Светлана Инеева – Город-сказка (страница 4)
А ей винить себя не за что и вообще, надо жить дальше.
Боялись вот чего: труп, дело такое, что он завсегда мог уплыть неспросясь, мало того что он пузырил своими газами постоянно, привлекая внимание взглядов с поверхности, так ещё же и всплыть норовил что воздушный шарик. Это же потом хлопот не оберёшься, труп-то всяко увидят с поверхности, доставать начнут, мавка взбеленится и устроит панику, кто знает, что у горюющей женщины на уме бродит?
Еле уговорили припрятать тело под машину, испрося разрешения расковырять ему пузо до кишок. Затолкали её черноглазого под дно, приподняв тачку на руках, только ноги его торчали сбоку, там он и застрял, шлейфом разнося ниже по течению канала сладковатый запах.

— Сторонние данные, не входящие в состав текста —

CDP-diacylglycerol biosynthesis in Desulfofundulus australicus DSM 11792

Class: Phospholipid metabolism. Proteins placed by automatic annotation (unreviewed entries).

Sub-pathway: CDP-diacylglycerol from sn-glycerol 3-phosphate
Step 3 of 3: phosphatidate cytidylyltransferase (EC 2.7.7.41). Genes: SAMN02745218_00543 (A0A1M4UQM6)
  a 1,2-diacyl-sn-glycero-3-phosphate + CTP + H(+) = a CDP-1,2-diacyl-sn-glycerol + diphosphate [RHEA:16229]
Organism: Protaetiibacter larvae. Proteins placed by automatic annotation (unreviewed entries).

Sub-pathway: CDP-diacylglycerol from sn-glycerol 3-phosphate
Step 3 of 3: phosphatidate cytidylyltransferase (EC 2.7.7.41). Genes: FLP23_11350 (A0A5C1Y9H9)
  a 1,2-diacyl-sn-glycero-3-phosphate + CTP + H(+) = a CDP-1,2-diacyl-sn-glycerol + diphosphate [RHEA:16229]

Pathway: CDP-diacylglycerol biosynthesis (phospholipid metabolism) in Protaetiibacter larvae.
CDP-diacylglycerol biosynthesis in Agrococcus pavilionensis RW1

Class: Phospholipid metabolism. Proteins placed by automatic annotation (unreviewed entries).

Sub-pathway: CDP-diacylglycerol from sn-glycerol 3-phosphate
Step 3 of 3: phosphatidate cytidylyltransferase (EC 2.7.7.41). Genes: L332_03095 (U1LNA1)
  a 1,2-diacyl-sn-glycero-3-phosphate + CTP + H(+) = a CDP-1,2-diacyl-sn-glycerol + diphosphate [RHEA:16229]
Organism: Cupriavidus lacunae. Proteins placed by automatic annotation (unreviewed entries).

Sub-pathway: CDP-diacylglycerol from sn-glycerol 3-phosphate
Step 3 of 3: phosphatidate cytidylyltransferase (EC 2.7.7.41). Genes: DN412_18575 (A0A370NT65)
  a 1,2-diacyl-sn-glycero-3-phosphate + CTP + H(+) = a CDP-1,2-diacyl-sn-glycerol + diphosphate [RHEA:16229]

Pathway: CDP-diacylglycerol biosynthesis (phospholipid metabolism) in Cupriavidus lacunae.
Organism: Temnothorax longispinosus. Proteins placed by automatic annotation (unreviewed entries).

Sub-pathway: CDP-diacylglycerol from sn-glycerol 3-phosphate
Step 3 of 3: phosphatidate cytidylyltransferase (EC 2.7.7.41). Genes: DBV15_08877 (A0A4V3SA70)
  a 1,2-diacyl-sn-glycero-3-phosphate + CTP + H(+) = a CDP-1,2-diacyl-sn-glycerol + diphosphate [RHEA:16229]

Not placed at a step:
Other members. Genes: DBV15_08058 (A0A4S2KHF2)

Pathway: CDP-diacylglycerol biosynthesis (phospholipid metabolism) in Temnothorax longispinosus.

До зимы-то он и пролежал, мавка горевала, и не давала его никому, пока кикимора под конец рождественского поста не приплыла к ней, жалуясь на головную боль от колокольных звонов, и не упросила дать ей «одну только лапку, здоровье поправить», Мавка, давно бредившая запахом от тела, разрешила, и даже помогла снять ботиночек с опухлой ноги. Глядя на то как жадно кикимора вцепилась в пальчики, девица не выдержала и легко скрутила ему вторую ступню, быстро провернув её в суставе и оторвав вместе с ботинком.
Сидя в машине, аккуратно кусала кусочки, смотрела, как кикимора урча грызёт ноженьку её несостоявшегося мужа. Хрустя мизинчиком, и выплюнув заскорузлый желтый ноготок, она успокоилась и посветлела лицом, уж очень ей вкусно было.

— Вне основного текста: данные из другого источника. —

CDP-diacylglycerol biosynthesis in Kocuria soli

Class: Phospholipid metabolism. Proteins placed by automatic annotation (unreviewed entries).

Sub-pathway: CDP-diacylglycerol from sn-glycerol 3-phosphate
Step 3 of 3: phosphatidate cytidylyltransferase (EC 2.7.7.41). Genes: EDL96_09685 (A0A3N3ZRL8), EDL96_03835 (A0A3N3ZZF9)
  a 1,2-diacyl-sn-glycero-3-phosphate + CTP + H(+) = a CDP-1,2-diacyl-sn-glycerol + diphosphate [RHEA:16229]
One subsystem of EMBL GEMs Streptomyces pluripotens MUSC 135, a genome-scale metabolic model of Streptomyces pluripotens MUSC 135: 6 reactions and 6 genes.
The model file names no subsystems; reactions are grouped by the subsystem or pathway that their identifiers have in BiGG, VMH, KEGG or MetaCyc.

reaction | equation | compartment | EC | gene rule | PMID
Lysine oxygenase | L-Lysine + O2 → CO2 + H+ + H2O + 5-Aminopentanamide | cytosol | 1.13.12.2 | WP_039649052.1 | -
APENTAMAH | H2O + 5-Aminopentanamide → 5-Aminopentanoate + Ammonia | cytosol | 3.5.1.30 | WP_039649050.1 | -
5-aminopentanoate:2-oxoglutarate aminotransferase | 2-Oxoglutarate + 5-Aminopentanoate ⇌ L-Glutamate + 5-Oxopentanoate | cytosol | 2.6.1.48 | WP_039650497.1 | -
Glutarate-semialdehyde:NAD+ oxidoreductase | H2O + NAD+ + 5-Oxopentanoate → 2 H+ + NADH + Glutarate | cytosol | 1.2.1.20 | WP_004984723.1 or WP_039650880.1 | -
Glutaryl-CoA synthetase | ATP + CoA + Glutarate → ADP + Phosphate + Glutaryl-CoA | cytosol | 6.2.1.6 | - | -
Glutaryl-CoA dehydrogenase (citosol) | FAD + H+ + Glutaryl-CoA → Crotonoyl-CoA + CO2 + FADH2 | cytosol | 1.3.99.7 | WP_043433197.1 | -

Genes: WP_039649050.1, WP_039650497.1, WP_043433197.1, WP_039649052.1, WP_004984723.1, WP_039650880.1

Subsystem: Lysine metabolism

К сочельнику она и соседушки сожрали черноглазого без остатка. Все вокруг радовались её щедрости, пророча мавке на коляду новую любовь и скорое счастье.
Мусор
Семён Михайлович уже в который раз брёл по улице в свой обеденный перерыв, чтобы посмотреть, как по Обводному что-нибудь плывёт. Не то что бы его это очень сильно интересовало, но развеяться было приятно. Работа у него была скучная, сидячая, но ему, по старой памяти, не хватало той бодрой и острой радости сорваться куда-то посреди дежурства.
Раньше-то он был оперуполномоченный, или, как говаривали в простонародье, – мент.
Потом, конечно, заигравшись в чехарду перестроечных бизнесов Семён Михайлович пытался переобуться в прыжке, да кое-кто недовольный шибко переломал ему обе ноги бейсбольной битой. Говорили, что за дело, да тут уж свечку не держал никто, добавить нечего.
Уже лет семь работал в шараге, куда его пристроили на синекуру за связи и опыт в решении разных вопросов, хотя опыт этот, прямо скажем, был сомнительный.
Хромал сильно. Лет ему было хорошо под пятьдесят, глаза – словно переспелые черешни, вошедшие в такой сок, что уже закоричневели до черноты, – живо блестели на его оплывшем лице, начавшем стареть стремительно, как бывает только у внезапно потерявших любую радость жизни людей.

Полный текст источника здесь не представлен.